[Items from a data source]

Pyrimidine metabolism in an organism or community that the file does not name
Subsystem of S29_minglc_871_04-11-2021 (andreas-wagner-uzh/community-assembly-2022), a genome-scale metabolic model of an organism or community that the file does not name. It holds 7 reactions.
The model file names no subsystems; reactions are grouped by the subsystem or pathway that their identifiers have in BiGG, VMH, KEGG or MetaCyc.

1. ITP:uridine 5'-phosphotransferase
   ITP + uri -> IDP + ump  (cytosol)

2. dCTP:uridine 5'-phosphotransferase
   uri + dCTP -> ump + dcdp  (cytosol)

3. 5,6-Dihydrothymine:NADP+ oxidoreductase
   NADP + Dihydrothymine <-> NADPH + H+ + thym  (cytosol)

4. Cytosine aminohydrolase
   H2O + csn -> NH3 + ura  (cytosol)

5. 5,6-Dihydrouracil:NADP+ oxidoreductase
   NADP + 56dura <-> NADPH + H+ + ura  (cytosol)

6. dCTP aminohydrolase (dUMP-forming)
   2 H2O + dCTP -> PPi + NH3 + dump  (cytosol)

7. 5,10-methylenetetrahydrofolate,FADH2:dUMP C-methyltransferase
   5-10-Methylenetetrahydrofolate + dump + fadh2 -> FAD + Tetrahydrofolate + dtmp  (cytosol)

WHAT TO DO
Only an exact copy of all the data will do as the answer.

TASK SOLUTION
Pyrimidine metabolism in an organism or community that the file does not name
Subsystem of S29_minglc_871_04-11-2021 (andreas-wagner-uzh/community-assembly-2022), a genome-scale metabolic model of an organism or community that the file does not name. It holds 7 reactions.
The model file names no subsystems; reactions are grouped by the subsystem or pathway that their identifiers have in BiGG, VMH, KEGG or MetaCyc.

1. ITP:uridine 5'-phosphotransferase
   ITP + uri -> IDP + ump  (cytosol)

2. dCTP:uridine 5'-phosphotransferase
   uri + dCTP -> ump + dcdp  (cytosol)

3. 5,6-Dihydrothymine:NADP+ oxidoreductase
   NADP + Dihydrothymine <-> NADPH + H+ + thym  (cytosol)

4. Cytosine aminohydrolase
   H2O + csn -> NH3 + ura  (cytosol)

5. 5,6-Dihydrouracil:NADP+ oxidoreductase
   NADP + 56dura <-> NADPH + H+ + ura  (cytosol)

6. dCTP aminohydrolase (dUMP-forming)
   2 H2O + dCTP -> PPi + NH3 + dump  (cytosol)

7. 5,10-methylenetetrahydrofolate,FADH2:dUMP C-methyltransferase
   5-10-Methylenetetrahydrofolate + dump + fadh2 -> FAD + Tetrahydrofolate + dtmp  (cytosol)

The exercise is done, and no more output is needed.